- Born: Aleisha Rose Groth 11 September 1988 (age 37) Brisbane
- Occupations: Dancer; actress;
- Years active: 2007–present

= Aleisha Rose =

Australian actress

Aleisha Rose Groth (born 11 September 1988) is an Australian actress. She gained recognition for her portrayal of Tina, the dancing doll, in the TV show Toybox. Additionally, she appeared in the 2015 Jesse O'Brien film, Arrowhead.

== Career ==
During her early years, Rose received training in ballet and musical theatre. She began her career at the Walt Disney Company as a dancer and later pursued acting. In 2011, she was accepted into the National Institution of Dramatic Art, an Australian acting school.
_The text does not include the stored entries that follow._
Organism: Beta vulgaris
Source: MapMan bin assignment (PLAZA 5.0)

Genes assigned to this bin (3):
- EL10Ac1g00889
- EL10Ac1g00891
- EL10Ac6g13936

MapMan bin: Amino acid metabolism > degradation > aromatic amino acid > tyrosine > maleylacetoacetate isomerase
Identifier: 4.2.8.4.3
Parent terms: is a Amino acid metabolism > degradation > aromatic amino acid > tyrosine
* RPS6KB1 (104662932): ribosomal protein S6 kinase beta-1 isoform X1 [K04688; EC 2.7.11.1]
* RPS6KB2 (104664740): ribosomal protein S6 kinase beta-2 isoform X1 [K04688; EC 2.7.11.1]
* STAT3 (104680286): signal transducer and activator of transcription 3 isoform X3 [K04692]
* XIAP (104655196): E3 ubiquitin-protein ligase XIAP [K04725; EC 2.3.2.27]
* RELA (104664815): transcription factor p65 [K04735]
* CHRNA3 (104677977): neuronal acetylcholine receptor subunit alpha-3 isoform X2 [K04805]
* CHRNA4 (104663897): LOW QUALITY PROTEIN: neuronal acetylcholine receptor subunit alpha-4 [K04806]
* CHRNA7 (104668890): neuronal acetylcholine receptor subunit alpha-7 isoform X1 [K04809]
* CHRNA9 (104679142): neuronal acetylcholine receptor subunit alpha-9 [K04810]
* CHRNB2 (104663491): neuronal acetylcholine receptor subunit beta-2 [K04813]
* CHRNB4 (104677975): neuronal acetylcholine receptor subunit beta-4 [K04815]
* CACNA1B (104669605): voltage-dependent N-type calcium channel subunit alpha-1B isoform X1 [K04849]
* CACNA1C (104659017): voltage-dependent L-type calcium channel subunit alpha-1C isoform X1 [K04850]
* CACNA1D (104672388): voltage-dependent L-type calcium channel subunit alpha-1D isoform X1 [K04851]
* CACNA1F (104661816): voltage-dependent L-type calcium channel subunit alpha-1F isoform X5 [K04853]
* CACNA1S (104661868): LOW QUALITY PROTEIN: voltage-dependent L-type calcium channel subunit alpha-1S [K04857]
* VEGFA (104667362): vascular endothelial growth factor A isoform X1 [K05448]
* TNFSF11 (104671084): tumor necrosis factor ligand superfamily member 11 isoform X1 [K05473]
* SRC (104655840): proto-oncogene tyrosine-protein kinase Src [K05704; EC 2.7.10.2]
* 115895854: proto-oncogene tyrosine-protein kinase Src-like [K05704; EC 2.7.10.2]
* CREB1 (104680220): cyclic AMP-responsive element-binding protein 1 isoform X1 [K05870]
* DLL4 (104666892): delta-like protein 4 [K06051]
* DLL1 (104674405): delta-like protein 1 [K06051]
* DLL3 (104676143): delta-like protein 3 isoform X1 [K06051]
* JAG1 (104655766): protein jagged-1 [K06052]
* RB1 (104662760): retinoblastoma-associated protein [K06618]
* CDC25A (104671299): M-phase inducer phosphatase 1 isoform X1 [K06645; EC 3.1.3.48]
* MTOR (104654362): serine/threonine-protein kinase mTOR isoform X1 [K07203; EC 2.7.11.1]
* EIF4EBP1 (104679650): eukaryotic translation initiation factor 4E-binding protein 1 [K07205]
* IKBKE (104661734): inhibitor of nuclear factor kappa-B kinase subunit epsilon [K07211; EC 2.7.11.10]
* PPARA (104675861): peroxisome proliferator-activated receptor alpha [K07294]
* 104672151: cytochrome P450 1A1 isoform X1 [K07408; EC 1.14.14.1]
* 104672152: LOW QUALITY PROTEIN: cytochrome P450 1A2 [K07409; EC 1.14.14.1]
* 104680972: cytochrome P450 1B1 [K07410; EC 1.14.14.1]
* KRAS (104670041): GTPase KRas isoform X1 [K07827]
* NRAS (104669078): GTPase NRas [K07828]
* ADCY1 (104671165): adenylate cyclase type 1 isoform X1 [K08041; EC 4.6.1.1]
* ADCY2 (104674083): adenylate cyclase type 2 isoform X1 [K08042; EC 4.6.1.1]
* ADCY3 (104658457): adenylate cyclase type 3 isoform X1 [K08043; EC 4.6.1.1]
* ADCY4 (104662674): adenylate cyclase type 4 isoform X1 [K08044; EC 4.6.1.1]
* ADCY5 (104668142): adenylate cyclase type 5 [K08045; EC 4.6.1.1]
* ADCY6 (104654871): adenylate cyclase type 6 [K08046; EC 4.6.1.1]
* ADCY7 (104672569): adenylate cyclase type 7 isoform X1 [K08047; EC 4.6.1.1]
* ADCY8 (104675683): adenylate cyclase type 8 isoform X1 [K08048; EC 4.6.1.1]
* ADCY9 (104672288): adenylate cyclase type 9 isoform X1 [K08049; EC 4.6.1.1]
* RXRA (104669710): retinoic acid receptor RXR-alpha isoform X3 [K08524]
* RXRB (104657982): retinoic acid receptor RXR-beta isoform X3 [K08525]
* RXRG (104670175): retinoic acid receptor RXR-gamma isoform X1 [K08526]
* VDR (104654837): vitamin D3 receptor [K08539]
* NR1I3 (104665344): nuclear receptor subfamily 1 group I member 3 isoform X1 [K08541]
* ESR1 (104657857): estrogen receptor isoform X1 [K08550]
* ESR2 (104678417): estrogen receptor beta isoform X1 [K08551]
* PGR (104658433): progesterone receptor isoform X3 [K08556]
* AR (104668178): androgen receptor [K08557]
* EPHX2 (104673945): bifunctional epoxide hydrolase 2 [K08726; EC 3.3.2.10, 3.1.3.76]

She resides in Brisbane, Queensland.

== Filmography ==

| Year | Title | Role | Notes | Ref. |
|---|---|---|---|---|
| 2007 | Kahuna | Co-Host D.G. Enterprises | Pilot |  |
| 2011 | We are walking out | Dancer/Lead Actor | Film |  |
| 2011 | Friend Request | Erika | Film |  |
| 2011 | Little balloon | The Mum | Film |  |
| 2012 | The Wolverine | Stand in 2012 | Film |  |
| 2012 | Lab Rats Challenge | Herself | TV series, presenter |  |
| 2013 | Toybox | Tina the Doll | TV series, presenter |  |
| 2014 | Arrowhead (also known as Alien Arrival) | Tarren Hollis | Film |  |
| 2016 | New Politics | Zara Anders | Short film |  |
| 2017 | "3 Old Guys (pilot)" | Ashley | Television series pilot |  |
| 2020 | Stranded Pearl | Anita | Film |  |
| 2021 | The Amazing Race Australia | Herself/Contestant | Season 5 contestant |  |

==Personal life==
In 2019, Rose married Christopher Peever DiLoreto, whom she had met in high school before graduation in 2005.